Günlük yaşamda ayaküstü beslenme ve zaman kaybı gerekçesi ile tüketilen fast food tarzı yiyeceklerin, hemeroite yol açtığını söyleyen Genel Cerrah Op.Dr. Hasan Yavuz, "Bu tarz yiyecekler, kanser, obezite, hipertansiyon gibi rahatsızlıkların yanı sıra hemoroit oluşumunu da tetikliyor" dedi.

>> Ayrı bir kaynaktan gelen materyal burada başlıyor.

a ganglioside GD3 + CMP-N-acetyl-9-O-acetyl-beta-neuraminate = a ganglioside Ac-O-9-GT3 + CMP + H(+)
Rhea reaction RHEA:82095

Left side:
- a ganglioside GD3 [α-N-acetylneuraminyl-(2→8)-α-N-acetylneuraminyl-(2→3)-β-D-galactosyl-(1→4)-β-D-glucosyl-(1↔1)-ceramide(2−)]: CHEBI:79214; formula C38H59N3O29R2, charge -2; SMILES *C(=O)N[C@@H](CO[C@@H]1O[C@H](CO)[C@@H](O[C@@H]2O[C@H](CO)[C@H](O)[C@H](O[C@]3(C(=O)[O-])C[C@H](O)[C@@H](NC(C)=O)[C@H]([C@H](O)[C@@H](CO)O[C@]4(C(=O)[O-])C[C@H](O)[C@@H](NC(C)=O)[C@H]([C@H](O)[C@H](O)CO)O4)O3)[C@H]2O)[C@H](O)[C@H]1O)[C@@H](*)O
- CMP-N-acetyl-9-O-acetyl-beta-neuraminate [CMP-N-β-acetyl-9-O-acetylneuraminate(2−)]: CHEBI:229947; formula C22H31N4O17P, charge -2; SMILES CC(=O)N[C@H]1[C@H]([C@H](O)[C@H](O)COC(C)=O)O[C@](OP(=O)([O-])OC[C@H]2O[C@@H](n3ccc(N)nc3=O)[C@H](O)[C@@H]2O)(C(=O)[O-])C[C@@H]1O
Right side:
- a ganglioside Ac-O-9-GT3 [α-N-acetyl-9-O-acetylneuraminosyl-(2→8)-N-acetyl-α-neuraminosyl-(2→8)-N-acetyl-α-neuraminosyl-(2→3)-β-D-galactosyl-(1→4)-β-D-glucosyl-(1↔1')-ceramide(3−)]: CHEBI:142349; formula C51H77N4O38R2, charge -3; SMILES [1*][C@@H](O)[C@H](CO[C@@H]1O[C@H](CO)[C@@H](O[C@@H]2O[C@H](CO)[C@H](O)[C@H](O[C@]3(C(=O)[O-])C[C@H](O)[C@@H](NC(C)=O)[C@H]([C@H](O)[C@@H](CO)O[C@]4(C(=O)[O-])C[C@H](O)[C@@H](NC(C)=O)[C@H]([C@H](O)[C@@H](CO)O[C@]5(C(=O)[O-])C[C@H](O)[C@@H](NC(C)=O)[C@H]([C@H](O)[C@H](O)COC(C)=O)O5)O4)O3)[C@H]2O)[C@H](O)[C@H]1O)NC([2*])=O
- CMP [cytidine 5'-monophosphate(2−)]: CHEBI:60377; formula C9H12N3O8P, charge -2; SMILES Nc1ccn([C@@H]2O[C@H](COP(=O)([O-])[O-])[C@@H](O)[C@H]2O)c(=O)n1
- H(+) [hydron]: CHEBI:15378; formula H, charge 1; SMILES [H+]
Reaction SMILES (left to right): *C(=O)N[C@@H](CO[C@@H]1O[C@H](CO)[C@@H](O[C@@H]2O[C@H](CO)[C@H](O)[C@H](O[C@]3(C(=O)[O-])C[C@H](O)[C@@H](NC(C)=O)[C@]([H])([C@H](O)[C@@H](CO)O[C@]4(C(=O)[O-])C[C@H](O)[C@@H](NC(C)=O)[C@]([H])([C@H](O)[C@H](O)CO)O4)O3)[C@H]2O)[C@H](O)[C@H]1O)[C@@H](*)O.[H][C@@]1([C@H](O)[C@H](O)COC(C)=O)O[C@](OP(=O)([O-])OC[C@H]2O[C@@H](N3C=CC(N)=NC3=O)[C@H](O)[C@@H]2O)(C(=O)[O-])C[C@H](O)[C@H]1NC(C)=O>>[1*][C@@H](O)[C@H](CO[C@@H]1O[C@H](CO)[C@@H](O[C@@H]2O[C@H](CO)[C@H](O)[C@H](O[C@]3(C(=O)[O-])C[C@H](O)[C@@H](NC(C)=O)[C@]([H])([C@H](O)[C@@H](CO)O[C@]4(C(=O)[O-])C[C@H](O)[C@@H](NC(C)=O)[C@]([H])([C@H](O)[C@@H](CO)O[C@]5(C(=O)[O-])C[C@H](O)[C@@H](NC(C)=O)[C@]([H])([C@H](O)[C@H](O)COC(C)=O)O5)O4)O3)[C@H]2O)[C@H](O)[C@H]1O)NC([2*])=O.NC1=NC(=O)N([C@@H]2O[C@H](COP(=O)([O-])[O-])[C@@H](O)[C@H]2O)C=C1.[H+]
Status: preliminary, chemically balanced.
Comment: ST8SIA1 (Q92185) and ST8SIA5 (O15466) are sialyltransferases that add sialyl residue to GD3 and produce GT3, they could also use acetylated sialyl residue and produce the acetylated GT3.
General form of 1 reaction(s):
- a ganglioside GD3 (d18:1(4E)) + CMP-N-acetyl-9-O-acetyl-beta-neuraminate = a ganglioside Ac-O-9-GT3 (d18:1(4E)) + CMP + H(+) (RHEA:82115)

  Çağıner Hastanesi Genel Cerrah Op. Dr. Hasan Yavuz, günlük yaşamın bir parçası haline gelen, fast food tarzı beslenmenin sağlık açısından ciddi sorunlara yol açtığını belirtti. İnsanların zararlarını bildiği halde bu gıdaları tükettiğini belirten Op.Dr. Yavuz, neredeyse her sokak başında bulunan ve ayaküstü fazla zaman kaybı olmadığı için de tercih edildiğini söyledi. Bu tarz gıdalarda kalp damar hastalıklarına yol açan trans yağ oranı çok yüksek olduğunu ifade eden Op. Dr. Hasan Yavuz, "Kalp damar hastalığı yapıcı sature trans - yağ oranı çok yüksek, çünkü ürünler bu yağlarda kızartılıyor. Bir öğünde günlük ihtiyacımızın yarısını, yanı 1000 kalori alabiliyoruz. Bu da fark ettirmeden bize ihtiyacımızdan daha fazlasını almamıza alıştırıyor ve sonuçta obezleşiyoruz. Tuz oranı yüksek olduğu için hipertansiyonu başlatıyor. Ayrıca vitamin ve mineral oranı çok düşük olmasından dolayı Echerıchıa Coli dediğimiz ve kronik ishale neden olan bakteri, bu ürünlerde tamamen kontrol altına alınamıyor. Bu tarz gıdalarda lif oranı düşük, protein içeriği yüksek olmasından dolayı bağırsak harekatları yavaşlıyor. Az posalı sert kıvamlı bir dışkı oluşuyor. Sonuçta aşırı ıkınmaya bağlı hemoroit ve makat yırtıkları kolayca oluşabiliyor. Zamanla iç hemoroitler giderek buyuyor ve dışa taşıyor, bu süreç devam ettiğinde dışkılama sonrası devamlı kanamalar ve aşırı ağrı hayatı çekilmez bir hale getiriyor. Aynı zamanda bu ürünlere koruyucu ve renklendirici maddeler ekleniyor ki bunlarında kansere yol açabileceği herkes tarafından biliniyor" dedi.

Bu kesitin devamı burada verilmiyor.